Mr. Trohan states that these are disillusioning words, and imply that “free men must not be told the truth; they indicate that the speaker is in a mental purgatory for hidden sins which he has either observed or committed; and they emphasize the graver tragedy: that an old man who must conceal past errors from his countrymen is still exercising powers of decision.”
Trohan asks, and so do I: “Should free men trust a leader who will not trust them with the truth? By what right does a public servant say to free men: ‘You trusted me with leadership, but I will not give a true accounting because the truth might do irreparable harm’?”

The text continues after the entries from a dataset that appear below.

Heme biosynthesis, bacteria, glutamyl-tRNA => coproporphyrin III => heme (module M00926, complete in this genome):
(1) L-Glutamyl-tRNA(Glu) => (S)-4-Amino-5-oxopentanoate. L-Glutamyl-tRNA(Glu) + NADPH + H+ <=> (S)-4-Amino-5-oxopentanoate + tRNA(Glu) + NADP+ (R04109, EC 1.2.1.70). Catalysed by glutamyl-tRNA reductase: ICJ70_07890.
(2) (S)-4-Amino-5-oxopentanoate => 5-Aminolevulinate. 5-Aminolevulinate <=> (S)-4-Amino-5-oxopentanoate (R02272, EC 5.4.3.8). Catalysed by glutamate-1-semialdehyde 2,1-aminomutase: ICJ70_04375, hemL (ICJ70_07915), hemL (ICJ70_12000).
(3) 5-Aminolevulinate => Porphobilinogen. 2 5-Aminolevulinate <=> Porphobilinogen + 2 H2O (R00036, EC 4.2.1.24). Catalysed by porphobilinogen synthase: hemB (ICJ70_07910).
(4) Porphobilinogen => Hydroxymethylbilane. 4 Porphobilinogen + H2O <=> Hydroxymethylbilane + 4 Ammonia (R00084, EC 2.5.1.61). Catalysed by hydroxymethylbilane synthase: hemC (ICJ70_07900).
(5) Hydroxymethylbilane => Uroporphyrinogen III. Hydroxymethylbilane <=> Uroporphyrinogen III + H2O (R03165, EC 4.2.1.75). Catalysed by uroporphyrinogen-III synthase: ICJ70_07905.
(6) Uroporphyrinogen III => Coproporphyrinogen III. Uroporphyrinogen III <=> Coproporphyrinogen III + 4 CO2 (R03197, EC 4.1.1.37). Catalysed by uroporphyrinogen decarboxylase: hemE (ICJ70_04810).
(7) Coproporphyrinogen III => Coproporphyrin III. Coproporphyrinogen III + 3 Oxygen <=> Coproporphyrin III + 3 Hydrogen peroxide (R04178, EC 1.3.3.15). Catalysed by protoporphyrinogen/coproporphyrinogen III oxidase: ICJ70_03610, hemY (ICJ70_04820).
(8) Coproporphyrin III => Fe-coproporphyrin III. Fe-coproporphyrin III + 2 H+ <=> Coproporphyrin III + Fe2+ (R11329, EC 4.99.1.9). Catalysed by protoporphyrin/coproporphyrin ferrochelatase: hemH (ICJ70_04815).
(9) Fe-coproporphyrin III => Heme. Fe-coproporphyrin III + 2 Hydrogen peroxide <=> Heme + 2 CO2 + 4 H2O (R11522, EC 1.3.98.5). Catalysed by hydrogen peroxide-dependent heme synthase: ICJ70_21905.

Tetrahydrofolate biosynthesis, GTP => THF (module M00126, complete in this genome):
(1) GTP => Formamidopyrimidine nucleoside triphosphate. GTP + H2O <=> Formamidopyrimidine nucleoside triphosphate (R00428, EC 3.5.4.16). Catalysed by GTP cyclohydrolase IA: folE (ICJ70_17370).
(2) Formamidopyrimidine nucleoside triphosphate => 2,5-Diaminopyrimidine nucleoside triphosphate. Formamidopyrimidine nucleoside triphosphate + H2O <=> 2,5-Diaminopyrimidine nucleoside triphosphate + Formate (R05046, EC 3.5.4.16). Catalysed by GTP cyclohydrolase IA: folE.
(3) 2,5-Diaminopyrimidine nucleoside triphosphate <=> 2,5-Diamino-6-(5'-triphosphoryl-3',4'-trihydroxy-2'-oxopentyl)-amino-4-oxopyrimidine (R05048, EC 3.5.4.16). Catalysed by GTP cyclohydrolase IA: folE.
(4) 2,5-Diamino-6-(5'-triphosphoryl-3',4'-trihydroxy-2'-oxopentyl)-amino-4-oxopyrimidine => 7,8-Dihydroneopterin 3'-triphosphate. 7,8-Dihydroneopterin 3'-triphosphate + H2O <=> 2,5-Diamino-6-(5'-triphosphoryl-3',4'-trihydroxy-2'-oxopentyl)-amino-4-oxopyrimidine (R04639, EC 3.5.4.16). Catalysed by GTP cyclohydrolase IA: folE.
(5) 7,8-Dihydroneopterin 3'-triphosphate => Dihydroneopterin phosphate. 7,8-Dihydroneopterin 3'-triphosphate + H2O <=> Dihydroneopterin phosphate + Diphosphate (R04638, EC 3.6.1.67). Catalysed by dihydroneopterin triphosphate diphosphatase: ICJ70_11980.
(6) Dihydroneopterin phosphate => 7,8-Dihydroneopterin. Reaction R04621. No gene of this genome is placed on this step.
* Alternative to steps 5-6: 7,8-Dihydroneopterin 3'-triphosphate => 7,8-Dihydroneopterin. 7,8-Dihydroneopterin 3'-triphosphate + 3 H2O <=> 7,8-Dihydroneopterin + 3 Orthophosphate (R04620, EC 3.1.3.1). Catalysed by alkaline phosphatase: ICJ70_05130.
(7) 7,8-Dihydroneopterin => 6-(Hydroxymethyl)-7,8-dihydropterin. 7,8-Dihydroneopterin <=> Glycolaldehyde + 6-(Hydroxymethyl)-7,8-dihydropterin (R03504, EC 4.1.2.25). Catalysed by 7,8-dihydroneopterin aldolase/epimerase/oxygenase: folB (ICJ70_23980).
(8) 6-(Hydroxymethyl)-7,8-dihydropterin => 6-Hydroxymethyl-7,8-dihydropterin diphosphate. ATP + 6-(Hydroxymethyl)-7,8-dihydropterin <=> AMP + 6-Hydroxymethyl-7,8-dihydropterin diphosphate (R03503, EC 2.7.6.3). Catalysed by 2-amino-4-hydroxy-6-hydroxymethyldihydropteridine diphosphokinase: folK (ICJ70_23975).
(9) From the product of step 7: 6-(Hydroxymethyl)-7,8-dihydropterin => Dihydropteroate. 6-(Hydroxymethyl)-7,8-dihydropterin + 4-Aminobenzoate <=> Dihydropteroate + H2O (R03066, EC 2.5.1.15). Catalysed by dihydropteroate synthase: folP (ICJ70_23985).
(10) From the product of step 8: 6-Hydroxymethyl-7,8-dihydropterin diphosphate => Dihydropteroate. 6-Hydroxymethyl-7,8-dihydropterin diphosphate + 4-Aminobenzoate <=> Diphosphate + Dihydropteroate (R03067, EC 2.5.1.15). Catalysed by dihydropteroate synthase: folP.
(11) Dihydropteroate => Dihydrofolate. ATP + Dihydropteroate + L-Glutamate <=> ADP + Orthophosphate + Dihydrofolate (R02237, EC 6.3.2.12, 6.3.2.17). Catalysed by dihydrofolate synthase / folylpolyglutamate synthase: ICJ70_07940, ICJ70_07945.
(12) Dihydrofolate <=> Tetrahydrofolate. Tetrahydrofolate + NAD+ <=> Dihydrofolate + NADH + H+ (R00936, EC 1.5.1.3). Catalysed by dihydrofolate reductase: ICJ70_13215. Alternatively: Tetrahydrofolate + NADP+ <=> Dihydrofolate + NADPH + H+ (R00939, EC 1.5.1.3). Catalysed by dihydrofolate reductase: ICJ70_13215.

Siroheme biosynthesis, glutamyl-tRNA => siroheme (module M00846, complete in this genome):
(1) L-Glutamyl-tRNA(Glu) => (S)-4-Amino-5-oxopentanoate. Reaction R04109 (ICJ70_07890), as in step 1 of module M00926.
(2) (S)-4-Amino-5-oxopentanoate => 5-Aminolevulinate. Reaction R02272 (ICJ70_04375, hemL), as in step 2 of module M00926.
(3) 5-Aminolevulinate => Porphobilinogen. Reaction R00036 (hemB), as in step 3 of module M00926.
(4) Porphobilinogen => Hydroxymethylbilane. Reaction R00084 (hemC), as in step 4 of module M00926.
(5) Hydroxymethylbilane => Uroporphyrinogen III. Reaction R03165 (ICJ70_07905), as in step 5 of module M00926.
(6) Uroporphyrinogen III => Precorrin 2. 2 S-Adenosyl-L-methionine + Uroporphyrinogen III <=> 2 S-Adenosyl-L-homocysteine + Precorrin 2 (R03194, EC 2.1.1.107). Catalysed by uroporphyrin-III C-methyltransferase: cobA (ICJ70_05910), cobA (ICJ70_09905).
(7) Precorrin 2 => Sirohydrochlorin. Precorrin 2 + NAD+ <=> Sirohydrochlorin + NADH + H+ (R03947, EC 1.3.1.76). Catalysed by precorrin-2 dehydrogenase: ICJ70_09900.
(8) Sirohydrochlorin => Siroheme. Siroheme + 2 H+ <=> Fe2+ + Sirohydrochlorin (R02864, EC 4.99.1.4). Catalysed by sirohydrochlorin ferrochelatase: ICJ70_05915.

Pyrimidine ribonucleotide biosynthesis, UMP => UDP/UTP,CDP/CTP (module M00052, complete in this genome):
(1) UMP <=> UDP. ATP + UMP <=> ADP + UDP (R00158, EC 2.7.4.22). Catalysed by uridylate kinase: ICJ70_19085.
(2) UDP <=> UTP. ATP + UDP <=> ADP + UTP (R00156, EC 2.7.4.6). Catalysed by nucleoside-diphosphate kinase: ndk (ICJ70_17345).
(3) UTP => CTP. ATP + UTP + Ammonia <=> ADP + Orthophosphate + CTP (R00571, EC 6.3.4.2). Catalysed by CTP synthase: ICJ70_21595. Alternatively: ATP + UTP + L-Glutamine + H2O <=> ADP + Orthophosphate + CTP + L-Glutamate (R00573, EC 6.3.4.2). Catalysed by CTP synthase: ICJ70_21595.
(4) CTP <=> CDP. ATP + CDP <=> ADP + CTP (R00570, EC 2.7.4.6). Catalysed by nucleoside-diphosphate kinase: ndk.

NAD biosynthesis, aspartate => quinolinate => NAD (module M00115, complete in this genome):
(1) L-Aspartate => Iminoaspartate. L-Aspartate + Oxygen <=> Iminoaspartate + Hydrogen peroxide (R00481, EC 1.4.3.16). Catalysed by L-aspartate oxidase: nadB (ICJ70_06245).
(2) Iminoaspartate => Quinolinate. Quinolinate + 2 H2O + Orthophosphate <=> Iminoaspartate + Glycerone phosphate (R04292, EC 2.5.1.72). Catalysed by quinolinate synthase: nadA (ICJ70_06235).
(3) Quinolinate => Nicotinate D-ribonucleotide. Nicotinate D-ribonucleotide + Diphosphate + CO2 <=> Quinolinate + 5-Phospho-alpha-D-ribose 1-diphosphate (R03348, EC 2.4.2.19). Catalysed by nicotinate-nucleotide pyrophosphorylase (carboxylating): nadC (ICJ70_06240).
(4) Nicotinate D-ribonucleotide => Deamino-NAD+. ATP + Nicotinate D-ribonucleotide <=> Diphosphate + Deamino-NAD+ (R03005, EC 2.7.7.18). Catalysed by nicotinate-nucleotide adenylyltransferase: ICJ70_08435, nadD (ICJ70_23345).
(5) Deamino-NAD+ => NAD+. ATP + Deamino-NAD+ + Ammonia <=> AMP + Diphosphate + NAD+ (R00189, EC 6.3.1.5). Catalysed by NAD+ synthase: nadE (ICJ70_03685).

Coenzyme A biosynthesis, pantothenate => CoA (module M00120, complete in this genome):
(1) Pantothenate => D-4'-Phosphopantothenate. ATP + Pantothenate <=> ADP + D-4'-Phosphopantothenate (R03018, EC 2.7.1.33). Catalysed by type III pantothenate kinase: ICJ70_24020; type II pantothenate kinase: coaW (ICJ70_16515).
(2) D-4'-Phosphopantothenate => (R)-4'-Phosphopantothenoyl-L-cysteine. CTP + D-4'-Phosphopantothenate + L-Cysteine <=> CMP + Diphosphate + (R)-4'-Phosphopantothenoyl-L-cysteine (R04231, EC 6.3.2.5). Catalysed by phosphopantothenoylcysteine decarboxylase / phosphopantothenate---cysteine ligase: coaBC (ICJ70_19565).
(3) (R)-4'-Phosphopantothenoyl-L-cysteine => Pantetheine 4'-phosphate. (R)-4'-Phosphopantothenoyl-L-cysteine <=> Pantetheine 4'-phosphate + CO2 (R03269, EC 4.1.1.36). Catalysed by phosphopantothenoylcysteine decarboxylase / phosphopantothenate---cysteine ligase: coaBC.
(4) Pantetheine 4'-phosphate => Dephospho-CoA. ATP + Pantetheine 4'-phosphate <=> Diphosphate + Dephospho-CoA (R03035, EC 2.7.7.3). Catalysed by pantetheine-phosphate adenylyltransferase: coaD (ICJ70_19890).
(5) Dephospho-CoA => CoA. ATP + Dephospho-CoA <=> ADP + CoA (R00130, EC 2.7.1.24). Catalysed by dephospho-CoA kinase: ICJ70_07130.

Molybdenum cofactor biosynthesis, GTP => molybdenum cofactor (module M00880, complete in this genome):
(1) GTP => (8S)-3',8-Cyclo-7,8-dihydroguanosine 5'-triphosphate. GTP + S-Adenosyl-L-methionine + Reduced acceptor <=> (8S)-3',8-Cyclo-7,8-dihydroguanosine 5'-triphosphate + 5'-Deoxyadenosine + L-Methionine + Acceptor (R09394, EC 4.1.99.22). Catalysed by GTP 3',8-cyclase: moaA (ICJ70_10645).
(2) (8S)-3',8-Cyclo-7,8-dihydroguanosine 5'-triphosphate => Precursor Z. (8S)-3',8-Cyclo-7,8-dihydroguanosine 5'-triphosphate + H2O <=> Precursor Z + Diphosphate (R11372, EC 4.6.1.17). Catalysed by cyclic pyranopterin monophosphate synthase: moaC (ICJ70_10650).
(3) Precursor Z => Molybdopterin. Precursor Z + 2 Thiocarboxy-[sulfur-carrier protein] <=> Molybdopterin + 2 Sulfur-carrier protein (R09395, EC 2.8.1.12). Catalysed by molybdopterin synthase catalytic subunit: ICJ70_10680.
(4) Molybdopterin => Adenylated molybdopterin. ATP + Molybdopterin <=> Diphosphate + Adenylated molybdopterin (R09726, EC 2.7.7.75). Catalysed by molybdopterin adenylyltransferase: ICJ70_10660.
(5) Adenylated molybdopterin => Molybdoenzyme molybdenum cofactor. Adenylated molybdopterin + Molybdate <=> Molybdoenzyme molybdenum cofactor + AMP + H2O (R09735, EC 2.10.1.1). Catalysed by molybdopterin molybdotransferase: ICJ70_10670.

Marshall has ever been quick to blame the people for the ills that may beset them—never the leaders, as warrant a remark he made following the debacle of the Korean war: “The basic error has always been with the American people”—these same American people who cannot be trusted with the truth, lest “irreparable harm” be done.
Other indications as to the stature of the man reveal themselves as isolated vignettes. When Marshall arrived in China and was met by General Albert C. Wedemeyer, even after he had read and suppressed the Wedemeyer Report, he told his junior officer of his intention with regard to forcing Communists on the Generalissimo. Wedemeyer commented in all calmness:
“General, you can’t do it. It is impossible!”
To which Marshall replied in white heat: “I am going to do it, and you are going to help me!”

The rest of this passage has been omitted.